In Federal Copper & Aluminum Company v. Dickey, 493 S.W.2d 463 (Tenn.1973), this court held that three factors must be present before a false statement in an employment application will bar recovery of workmen’s compensation benefits. First, the employee must have knowingly and wilfully made a false representation as to his physical condition. Second, the employer must have relied upon a false representation and this reliance must have been a substantial factor in the hearing. Third, there must have been a causal connection between the false representation and the injury. The causal connection required is a factual showing that the injury upon which the workmen’s compensation claim is based is causally related to the employee’s prior injuries or physical condition which were wrongfully concealed from the employer. See Federal Copper & Aluminum Company v. Dickey, supra.

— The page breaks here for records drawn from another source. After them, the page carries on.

Complex: Predicted complex GPAA1-PIGS-THY1
Organism: Homo sapiens
Complex Portal accession: CPX-10838

Components:
1. GPAA1 (GPI-anchor transamidase component GPAA1, UniProt O43292)
2. THY1 (Thy-1 membrane glycoprotein, UniProt P04216)
3. PIGS (GPI-anchor transamidase component PIGS, UniProt Q96S52)

hu.MAP: huMAP3_12209.1
Evidence: machine learning method evidence used in automatic assertion (ECO:0008004)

Except in the most obvious cases, such causation must be established by expert medical testimony. Daniels v. Gudis Furniture Co., 541 S.W.2d 941 (Tenn.1976).
The trial judge concluded there was no causal connection between the prior injury and the one that appellee sustained while working for appellant, and awarded appel-lee benefits for disability resulting from the latter injury. As to the other factors, the trial judge made no finding, nor was he asked to do so. In our opinion there is material evidence in the record to support the trial judge’s finding on the issue of causal connection.
Judgment affirmed. Costs are adjudged against the appellant, Laminite Plastics, Incorporated.
HENRY, C. J., and FONES, BROCK and HARBISON, JJ., concur.